Data extracted from a collection:
■ ■ ■ ■
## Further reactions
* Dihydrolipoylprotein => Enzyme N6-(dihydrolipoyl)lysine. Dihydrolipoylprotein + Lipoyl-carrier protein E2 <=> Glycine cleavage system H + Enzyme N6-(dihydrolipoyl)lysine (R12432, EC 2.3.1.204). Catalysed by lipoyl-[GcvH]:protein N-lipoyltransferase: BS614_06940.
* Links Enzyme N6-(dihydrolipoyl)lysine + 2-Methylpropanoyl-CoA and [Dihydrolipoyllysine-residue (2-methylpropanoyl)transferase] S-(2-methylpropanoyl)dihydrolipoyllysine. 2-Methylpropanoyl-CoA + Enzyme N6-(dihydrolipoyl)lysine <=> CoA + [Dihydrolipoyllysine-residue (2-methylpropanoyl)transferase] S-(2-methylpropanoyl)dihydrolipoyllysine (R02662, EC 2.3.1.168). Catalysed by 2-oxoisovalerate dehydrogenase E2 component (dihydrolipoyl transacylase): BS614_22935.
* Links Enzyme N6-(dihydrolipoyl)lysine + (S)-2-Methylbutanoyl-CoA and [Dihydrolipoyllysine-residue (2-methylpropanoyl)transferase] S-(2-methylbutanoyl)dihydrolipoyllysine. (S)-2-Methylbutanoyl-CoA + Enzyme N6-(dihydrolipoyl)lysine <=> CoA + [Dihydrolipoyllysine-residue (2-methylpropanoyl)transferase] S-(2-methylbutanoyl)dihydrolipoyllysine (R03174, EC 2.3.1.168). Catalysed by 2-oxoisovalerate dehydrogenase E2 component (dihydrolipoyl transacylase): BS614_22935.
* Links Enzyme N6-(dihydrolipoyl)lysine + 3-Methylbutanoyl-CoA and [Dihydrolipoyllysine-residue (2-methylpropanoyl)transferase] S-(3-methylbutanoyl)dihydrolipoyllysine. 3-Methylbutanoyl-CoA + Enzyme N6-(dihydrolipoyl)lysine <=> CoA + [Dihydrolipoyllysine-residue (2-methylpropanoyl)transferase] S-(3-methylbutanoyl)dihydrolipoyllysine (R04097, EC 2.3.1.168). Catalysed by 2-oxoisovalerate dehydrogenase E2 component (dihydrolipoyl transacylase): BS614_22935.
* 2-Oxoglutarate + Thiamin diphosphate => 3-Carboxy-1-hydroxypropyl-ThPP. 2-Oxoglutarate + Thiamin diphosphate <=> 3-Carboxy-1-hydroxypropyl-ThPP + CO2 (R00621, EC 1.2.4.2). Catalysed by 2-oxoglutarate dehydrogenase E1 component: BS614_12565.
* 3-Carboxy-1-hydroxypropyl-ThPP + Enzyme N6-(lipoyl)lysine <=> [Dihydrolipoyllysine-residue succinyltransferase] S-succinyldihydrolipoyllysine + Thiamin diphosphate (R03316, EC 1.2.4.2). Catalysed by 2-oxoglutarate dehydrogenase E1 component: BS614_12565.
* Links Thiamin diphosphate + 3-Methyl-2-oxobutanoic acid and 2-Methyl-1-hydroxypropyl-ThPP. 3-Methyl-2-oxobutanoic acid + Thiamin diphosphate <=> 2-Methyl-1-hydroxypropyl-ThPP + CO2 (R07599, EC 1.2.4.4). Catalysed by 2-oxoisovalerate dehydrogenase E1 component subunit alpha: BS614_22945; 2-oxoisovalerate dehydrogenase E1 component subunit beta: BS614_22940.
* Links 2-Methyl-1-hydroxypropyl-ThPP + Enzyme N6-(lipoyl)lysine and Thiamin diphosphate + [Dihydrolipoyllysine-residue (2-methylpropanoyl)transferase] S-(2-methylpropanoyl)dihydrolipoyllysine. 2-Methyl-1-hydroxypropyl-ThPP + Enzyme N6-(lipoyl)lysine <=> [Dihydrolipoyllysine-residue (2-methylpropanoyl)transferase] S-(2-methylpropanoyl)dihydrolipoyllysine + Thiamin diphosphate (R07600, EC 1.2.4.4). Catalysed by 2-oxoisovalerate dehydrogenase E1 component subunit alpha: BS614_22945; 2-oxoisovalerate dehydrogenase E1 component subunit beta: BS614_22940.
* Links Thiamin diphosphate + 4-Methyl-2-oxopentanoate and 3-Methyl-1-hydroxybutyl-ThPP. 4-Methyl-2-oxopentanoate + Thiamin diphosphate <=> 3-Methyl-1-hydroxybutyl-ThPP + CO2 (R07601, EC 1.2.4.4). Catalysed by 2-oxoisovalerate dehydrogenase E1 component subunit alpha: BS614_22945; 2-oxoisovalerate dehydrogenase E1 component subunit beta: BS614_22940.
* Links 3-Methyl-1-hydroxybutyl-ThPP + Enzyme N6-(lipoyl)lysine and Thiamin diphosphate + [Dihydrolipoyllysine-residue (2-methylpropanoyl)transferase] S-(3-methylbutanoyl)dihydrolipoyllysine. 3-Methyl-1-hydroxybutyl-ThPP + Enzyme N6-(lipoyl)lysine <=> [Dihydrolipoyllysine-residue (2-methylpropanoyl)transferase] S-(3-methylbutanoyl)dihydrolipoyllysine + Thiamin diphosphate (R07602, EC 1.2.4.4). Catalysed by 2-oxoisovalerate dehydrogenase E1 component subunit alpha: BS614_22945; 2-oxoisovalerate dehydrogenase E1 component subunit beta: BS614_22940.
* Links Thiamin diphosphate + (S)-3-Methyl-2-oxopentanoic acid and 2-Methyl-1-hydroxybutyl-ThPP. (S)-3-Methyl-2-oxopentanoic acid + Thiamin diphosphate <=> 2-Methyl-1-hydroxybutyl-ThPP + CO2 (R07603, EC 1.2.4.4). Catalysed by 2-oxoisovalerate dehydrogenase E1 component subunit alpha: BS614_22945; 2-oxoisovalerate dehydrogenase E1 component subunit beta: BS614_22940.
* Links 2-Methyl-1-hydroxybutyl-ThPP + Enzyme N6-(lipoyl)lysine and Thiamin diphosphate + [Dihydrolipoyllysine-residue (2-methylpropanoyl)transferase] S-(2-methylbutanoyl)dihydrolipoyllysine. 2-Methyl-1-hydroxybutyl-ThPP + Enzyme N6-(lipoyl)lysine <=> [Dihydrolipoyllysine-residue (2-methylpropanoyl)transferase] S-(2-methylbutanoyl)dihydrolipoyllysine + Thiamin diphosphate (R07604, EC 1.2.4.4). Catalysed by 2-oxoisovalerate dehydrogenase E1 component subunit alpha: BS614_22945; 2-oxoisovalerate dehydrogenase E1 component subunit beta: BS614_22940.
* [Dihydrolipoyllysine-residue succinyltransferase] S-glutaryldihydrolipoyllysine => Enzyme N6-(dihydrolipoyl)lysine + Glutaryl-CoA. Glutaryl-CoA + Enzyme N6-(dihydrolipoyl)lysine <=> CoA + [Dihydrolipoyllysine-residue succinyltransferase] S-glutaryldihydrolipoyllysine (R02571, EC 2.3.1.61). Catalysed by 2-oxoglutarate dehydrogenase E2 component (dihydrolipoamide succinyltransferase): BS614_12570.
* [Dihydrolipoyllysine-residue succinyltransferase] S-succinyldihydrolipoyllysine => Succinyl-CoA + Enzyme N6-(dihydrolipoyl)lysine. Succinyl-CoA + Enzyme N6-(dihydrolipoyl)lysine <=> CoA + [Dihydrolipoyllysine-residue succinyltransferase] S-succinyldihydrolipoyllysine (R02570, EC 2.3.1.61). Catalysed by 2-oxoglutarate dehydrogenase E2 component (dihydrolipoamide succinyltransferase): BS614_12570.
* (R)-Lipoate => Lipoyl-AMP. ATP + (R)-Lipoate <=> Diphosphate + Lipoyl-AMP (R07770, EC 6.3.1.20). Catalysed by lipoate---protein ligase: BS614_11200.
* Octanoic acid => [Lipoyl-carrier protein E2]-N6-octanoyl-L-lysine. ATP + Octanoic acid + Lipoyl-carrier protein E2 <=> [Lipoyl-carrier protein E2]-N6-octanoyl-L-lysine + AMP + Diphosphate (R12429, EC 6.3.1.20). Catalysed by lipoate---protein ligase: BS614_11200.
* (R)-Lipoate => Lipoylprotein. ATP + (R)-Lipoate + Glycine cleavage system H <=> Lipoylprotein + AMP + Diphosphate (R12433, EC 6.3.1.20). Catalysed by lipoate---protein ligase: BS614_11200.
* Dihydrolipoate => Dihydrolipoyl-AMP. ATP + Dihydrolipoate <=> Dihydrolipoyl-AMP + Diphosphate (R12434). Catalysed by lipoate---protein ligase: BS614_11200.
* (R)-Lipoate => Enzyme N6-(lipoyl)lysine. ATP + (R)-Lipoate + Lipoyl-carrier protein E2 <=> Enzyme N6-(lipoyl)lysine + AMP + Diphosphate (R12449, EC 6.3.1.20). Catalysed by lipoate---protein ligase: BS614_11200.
■ ■ ■ ■
_Directions for this task_. Output only the lines from the top of the entries through the one holding "lipoyl-[GcvH]:protein N-lipoyltransferase: BS614_06940.", copied exactly.

_Exercise response_.
## Further reactions
* Dihydrolipoylprotein => Enzyme N6-(dihydrolipoyl)lysine. Dihydrolipoylprotein + Lipoyl-carrier protein E2 <=> Glycine cleavage system H + Enzyme N6-(dihydrolipoyl)lysine (R12432, EC 2.3.1.204). Catalysed by lipoyl-[GcvH]:protein N-lipoyltransferase: BS614_06940.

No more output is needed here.